I attached the denuded bulb to the terminals such that it was pointing vertically upwards. I then placed the Coolometer on the bed with the bulb filament aligned with the nozzle at the centre of the bed (0,0).
I originally planned to clamp it somehow but instead I just placed it on some anti-slip matting and set the Y acceleration to a very low value.
My printers are controlled by Raspberry Pis so it was straightforward to attached the Coolometer to the second USB port. I control both it and the printer with the following Python script that runs on the RPi.
I made the Coolometer command acknowledgement ok, the same as Marlin, so I could use the same do_command() function to talk to both of them by passing the serial port.
The script scans in X and Y taking a cooling reading at each grid point. It generates a file called fanmap.dat that consists of a list of XY coordinates with a cooling reading in milliwatts. The file format can be read by gnuplot to draw graphs. This is the first time I have used gnuplot. I normally draw graphs with spreadsheet programs but this is a lot more powerful and very easy to use.
This simple gnuplot script: -
produces 3D plots like this: -
The 3D view looks cool and is good for interactive examination because you can rotate it with the mouse. A better view for a static picture is from above, which can be obtained by set view map. These are referred to as heat maps in gnuplot parlance but by reversing the palette they become cool maps!
Here is the script I used: -
It labels the colour key with the minimum, maximum and average cooling values in mW. Gnuplot is fantastically powerful and flexible but it took me a while to achieve the exact view I wanted.
Each reading is averaged over 100 samples in about two seconds, so it takes about an hour to do a scan of 80 by 90mm in two mm increments.
This is the first plot I made and was done on my Huxley90 because that machine is next to my desk. It is fortunate I did this first as I was expecting some difference in airflow from front to back but was surprised to see a big difference side to side. Had I scanned the Mendel90 duct first I would have attributed that to its asymmetry, but the Huxley90 duct is left right symmetrical. Here it is in the same orientation as the 3D graph: -
The only explanation that I could think of to cause this imbalance is the anti-clockwise rotation of the fan.
To test this hypothesis I mounted the fan upside down so it was spinning clockwise, but then it was sucking rather than blowing of course. The cooling effect was much less, as expected, but was now stronger on the right than the left.
Another experiment I did was to watch smoke from a joss stick going through a naked fan. I had to run the fan very slowly to be able to see smoke coming out the other side. The smoke going in was a tightly twisting vortex looking like a micro tornado. Coming out it was rotating more slowly with a bigger diameter.
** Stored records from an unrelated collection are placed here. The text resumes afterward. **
GOCC_STEREOCILIA_ANKLE_LINK
Mus musculus, MSigDB 2026.2.Mm, GO cellular component

stereocilia ankle link

Exact source: GO:0002141

Members (8):
- Ush2a (usherin)
- Anks4b (ankyrin repeat and sterile alpha motif domain containing 4B)
- Whrn (whirlin)
- Vezt (vezatin, adherens junctions transmembrane protein)
- Pdzd7 (PDZ domain containing 7)
- Ush1c (USH1 protein network component harmonin)
- Myo7b (myosin VIIB)
- Adgrv1 (adhesion G protein-coupled receptor V1)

So I think that because the air-stream is rotating anti-clockwise it likes to exit the duct on the left hand side where it is travelling downwards and less so on the right hand side where it is travelling upwards. The effect seems more marked with the small 40mm fan I used for the Huxley90. This is possibly because the depth to width ratio of that duct is bigger, so the flow is more free to rotate.
Moving on to the fan duct and fan supplied with the Mendel90 Dibond kits this is the plot I got: -
As you can see the overall cooling effect is better, as to be expected with the bigger 60mm fan. There is a less pronounced left right difference but there is an odd cold lump front right. I thought this might be something to do with the jet from the cold end cooling hole at the back or perhaps the hot end affecting airflow. I removed the hot end and blocked the hole and neither made any significant difference.
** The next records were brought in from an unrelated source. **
Gene set: REACTOME_DNA_REPAIR
Species: Mus musculus
Database: MSigDB 2026.2.Mm, Reactome pathways
Description: DNA Repair
Exact source: R-MMU-73894

Members (360):
Abl1, Abraxas1, Acd, Actg1, Actl6a, Actr5, Actr8, Adprs, Adrm1, Alkbh5, Apbb1, Apex1, Aqr, Atm, Atrip, Babam1, Babam2, Bap1, Bard1, Baz1b, Blm, Brca1, Brca2, Brcc3, Brip1,
Ccna1, Ccna2, Ccnh, Cdk2, Cdk7, Cenps, Cenpx, Cetn2, Chd1l, Chek1, Chek2, Clspn, Cops2, Cops3, Cops4, Cops5, Cops6, Cops7a, Cops7b, Cops8, Cul4a, Cul4b, Dclre1a, Dclre1b, Dclre1c,
Ddb1, Ddb2, Dna2, Dtl, Eme1, Eme2, Ercc1, Ercc2, Ercc3, Ercc4, Ercc5, Ercc6, Ercc8, Exo1, Eya1, Eya2, Eya3, Eya4, Faap100, Faap20, Faap24, Fan1, Fanca, Fancb, Fancc,
Fancd2, Fance, Fancf, Fancg, Fanci, Fancl, Fancm, Fen1, Fignl1, Firrm, Fto, Gen1, Gps1, Gtf2h1, Gtf2h2, Gtf2h3, Gtf2h4, Gtf2h5, H2ab1, H2ab2, H2ab3, H2ac1, H2ac10, H2ac11, H2ac12,
H2ac13, H2ac15, H2ac18, H2ac19, H2ac20, H2ac22, H2ac23, H2ac24, H2ac4, H2ac6, H2ac7, H2ac8, H2aj, H2ax, H2az2, H2bc1, H2bc11, H2bc12, H2bc13, H2bc15, H2bc18, H2bc21, H2bc22, H2bc23, H2bc24,
H2bc26, H2bc27, H2bc3, H2bc4, H2bc6, H2bc7, H2bc8, H2bc9, H3f4, H4c1, H4c11, H4c12, H4c14, H4c16, H4c17, H4c18, H4c2, H4c3, H4c4, H4c6, H4c8, H4c9, Herc2, Hus1, Ino80,
Ino80b, Ino80c, Ino80d, Ino80e, Isg15, Isy1, Kat5, Kdm4a, Kdm4b, Kpna2, Kpna2rt, Lig1, Lig3, Lig4, Mad2l2, Mapk8, Mbd4, Mcrs1, Mdc1, Mlh1, Mnat1, Mpg, Mre11a, Msh2, Msh3,
Msh6, Mus81, Mutyh, Nbn, Neil1, Neil2, Neil3, Nfrkb, Nhej1, Nploc4, Nsd2, Nthl1, Ogg1, Palb2, Parg, Parp1, Parp2, Paxip1, Pclaf, Pcna, Phf6, Pias1, Pias3, Pias4, Pms2,
Pnkp, Polb, Pold1, Pold2, Pold4, Pole, Pole2, Pole3, Pole4, Polh, Polk, Poll, Polm, Poln, Polq, Polr2a, Polr2b, Polr2c, Polr2d, Polr2e, Polr2f, Polr2g, Polr2h, Polr2i, Polr2k,
Polr2l, Pot1a, Ppie, Ppp4c, Ppp4r2, Ppp5c, Prkdc, Prpf19, Psma1, Psma2, Psma3, Psma4, Psma5, Psma6, Psma7, Psmb1, Psmb2, Psmb3, Psmb4, Psmb5, Psmb6, Psmb7, Psmc1, Psmc2, Psmc3,
Psmc4, Psmc5, Psmc6, Psmd1, Psmd11, Psmd12, Psmd13, Psmd14, Psmd2, Psmd3, Psmd6, Psmd7, Psmd8, Rad1, Rad17, Rad18, Rad23a, Rad23b, Rad50, Rad51, Rad51ap1, Rad51b, Rad51c, Rad51d, Rad52,
Rad9a, Rad9b, Rbbp8, Rbx1, Rchy1, Rev1, Rev3l, Rfc1, Rfc2, Rfc3, Rfc4, Rfc5, Rhno1, Rif1, Rmi1, Rmi2, Rnf111, Rnf168, Rnf4, Rnf8, Rpa1, Rpa2, Rpa3, Rps27a, Ruvbl1,
Sirt6, Slx1b, Slx4, Smarca5, Smug1, Spidr, Sprtn, Sumo1, Sumo2, Sumo3, Tcea1, Tdg, Tdp1, Tdp2, Terf1, Terf2, Terf2ip, Tfpt, Timeless, Tipin, Top3a, Topbp1, Trim25, Trp53, Trp53bp1,
Uba52, Uba52rt, Uba7, Ubb, Ubc, Ube2b, Ube2i, Ube2l6, Ube2n, Ube2t, Ube2v2, Ubxn1, Ufd1, Uimc1, Ung, Usp1, Usp10, Usp43, Usp45, Usp7, Uvssa, Vcp, Wdr48, Wrn, Xab2,
Xpa, Xpc, Xrcc1, Xrcc2, Xrcc3, Xrcc4, Xrcc5, Xrcc6, Yy1, Zfp830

My hypothesis is that the air rushes around each side of the circular part of the duct in opposite directions and collides at the front and then spills out. I.e. the air has significant momentum, so it prefers going around the outside of the duct loop to exiting the slot in the bottom. When it hits the air coming from the opposite side it has no choice but to exit. The lump is displaced to the right because the left stream is more powerful.
Odd that the ring of maximum cooling is smaller diameter when the output part of the duct is identical to the Huxley one.
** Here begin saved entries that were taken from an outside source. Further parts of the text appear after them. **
- uif: (adult stage, mass spec)
- CG6766: (adult stage, mass spec)
- Pvr: (adult stage, mass spec)
- CaBP1: (adult stage, mass spec)
- CG16854: (adult stage, mass spec)
- Cyp6a9: (adult stage, mass spec)
- COX7C: (adult stage, mass spec)
- fest: (adult stage, mass spec)
- Reg-13: (adult stage, northern) PMID:8749395
- CG6470: (adult stage, mass spec)
- Dhx15 (DEAH-box helicase 15): (adult stage, mass spec)
- sim: (adult stage, RT-PCR) PMID:21945234
- CG13044: (adult stage, mass spec)
- CG11999: (adult stage, mass spec)
- CG1801: (adult stage, mass spec)
- Acadvl: (adult stage, mass spec)
- CG14669: (adult stage, mass spec)
- CG33298: (adult stage, mass spec)
- CG7766: (adult stage, mass spec)
- Prosalpha3: (adult stage, mass spec)
- Lsd-1: (adult stage, mass spec)
- D2hgdh: (adult stage, mass spec)
- GCS2alpha: (adult stage, mass spec)
- MFS3: (adult stage, mass spec)
- CG43346: (adult stage, mass spec)
- bdg: (adult stage, northern) PMID:17443808
- Gmd: (adult stage, mass spec)
- mrj: (adult stage, mass spec)
- CG32694: (adult stage, mass spec)
- CG11600: (adult stage, mass spec)
- CG33228: (adult stage, mass spec)
- AP-1gamma: (adult stage, mass spec)
- AsnRS: (adult stage, mass spec)
- S-Lap1: (adult stage, mass spec)
- CG3793: (adult stage, mass spec)
- CG4836 (uncharacterized protein): (adult stage, mass spec)
- CG1371: (adult stage, mass spec)
- elav: (adult stage, mass spec)
- CG7556: (adult stage, mass spec)
- Tektin-C (Tektin C): (adult stage, mass spec)
- CkIIbeta: (adult stage, mass spec)
- Pcyt1: (adult stage, mass spec)
- Trx2 (Thioredoxin 2): (adult stage, mass spec)
- P5cr-2: (adult stage, mass spec)
- x16: (adult stage, mass spec)
- thoc7: (adult stage, mass spec)
- Jon99Ciii (Jonah 99Ciii): (adult stage, mass spec)
- Gmppa: (adult stage, mass spec)
- UQCR-11: (adult stage, mass spec)
- Cdk5 (Cyclin-dependent kinase 5): (adult stage, mass spec)
- Antdh: (adult stage, mass spec)
- p38a: (adult stage, mass spec)
- CSN7: (adult stage, mass spec)
- CG7950: (adult stage, mass spec)
- fau: (adult stage, mass spec)
- bel: (adult stage, mass spec)
- CG3213 (uncharacterized protein): (adult stage, mass spec)
- Ugalt: (adult stage, mass spec)
- Helz: (adult stage, mass spec)
- mRpS18C: (adult stage, mass spec)
- Cyfip: (adult stage, mass spec)
- CG11679: (adult stage, mass spec)
- ND-B14.7: (adult stage, mass spec)
- UK114: (adult stage, mass spec)
- Ugt37B1: (adult stage, mass spec)
- SLIRP1: (adult stage, mass spec)
- CG11034: (adult stage, mass spec)
- Got1: (adult stage, mass spec)
- CG14764: (adult stage, mass spec)
- CG42307: (adult stage, mass spec)
- ATPsynO: (adult stage, mass spec)
- Dhc36C: (adult stage, mass spec)
- Fuca: (adult stage, mass spec)
- PMP34: (adult stage, mass spec)
- pit: (adult stage, mass spec)
- Gbeta13F: (adult stage, mass spec); (adult stage, RT-PCR) PMID:20047983
- fiz: (adult stage, mass spec)
- lost: (adult stage, mass spec)
- Asph: (adult stage, mass spec)
- Cyp4d21: (adult stage, mass spec)
- Gp150: (adult stage, mass spec)
- COX6AL2: (adult stage, mass spec)
- Reg-10: (adult stage, northern) PMID:8749395
- Yp1: (adult stage, mass spec)
- Pka-R2: (adult stage, mass spec)
- CG14294: (adult stage, mass spec)
- Rbp1: (adult stage, mass spec)
- CG4476: (adult stage, northern) PMID:17443808
- NaPi-III: (adult stage, mass spec)
- Dpp10: (adult stage, mass spec)
- CG7990: (adult stage, mass spec)
- CG42564: (adult stage, mass spec)
- LManVI: (adult stage, mass spec)
- CG6650: (adult stage, mass spec)
- Lnpk: (adult stage, mass spec)
- acs: (adult stage, mass spec)
- ZnT49B: (adult stage, mass spec)
- P5CS: (adult stage, mass spec)
- Lmpt: (adult stage, mass spec)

The next thing I tried was the same duct with a GELID Solutions Silent 6 fan suggested by +Neil Darlow.
This claims to have "Optimized Fan Blades" and "High Airflow and High Static Pressure" as well as "Silent Operation" and "Long Lifetime". Here is a comparison of the things I could measure compared to the original fan: -
|Silent 6 @ 12V||0.103 A||1.2 W||3060 RPM||47.5 dB|
|Original @ 12V||0.209 A||2.5 W||3600 RPM||53.5 dB|
|Original @ 9V||0.136 A||1.2 W||3060 RPM||48.3 dB|
I measured the noise at 15cm rather than the normal 1m because my sound meter only goes down to 40dB. The fan was running in the duct and placed on a block of foam so the table did not act a sound board.
I used the tacho signal on the yellow wire to get the speed. It produces a square wave with two cycles per revolution. I found that the supplied fan had no output on the yellow wire and after I disassembled it I found the components for it: a PNP transistor and a resistor were not fitted. In fact the only electronic part is a hall effect chip with complementary outputs. That feeds a two phase motor with two pairs of coils in series. I added the missing components to make the measurement. Interestingly the transistor is driven from one of the coils so it works even when the fan is not powered as long as it is spinning fast enough to generate enough voltage to turn the transistor on.
The data shows what I expected: that most of the noise reduction comes from the reduced speed. If the original fan is driven from 9V it rotates at the same speed as the Gelid one and takes about the same power. It is slightly noisier, which I put down to the fact the Gelid has a smoother leading edge on its blades. They also have more curve to them giving it a steeper pitch, so it can potentially move more air at the same speed.
This is the cool map from it: -
I tried running the original fan with 50% PWM. All that did was reduce the airflow, it didn't change the distribution significantly.
Next up is the version of the fan duct to suit the E3D V6 hot end that proved so challenging for slicers. This has to slope downwards to fit underneath the E3D's fan assembly. It is also a bigger diameter to clear the bigger heater block assembly.
Not too surprising to me by now this has a massive and unpredictable effect: -
There are a lot of alternative Mendel90 fan duct designs on Thingiverse so I decided to test a few of those.
This is a 40mm duct by sivar2311: -
This is an alternative 60mm duct for the E3D hot end by +Daniel Bull that has the fan mounted vertically :-
Compared to my original design this gives a higher average cooling but a lower peak. It too has a quarter of the loop missing and the air that should come out there seems to shoot off forward instead. Mounting the fan vertically seems to give a bit more flow, presumably because the air doesn't have to turn a corner, but it seems to be less even, possibly due to the rotation having a bigger effect.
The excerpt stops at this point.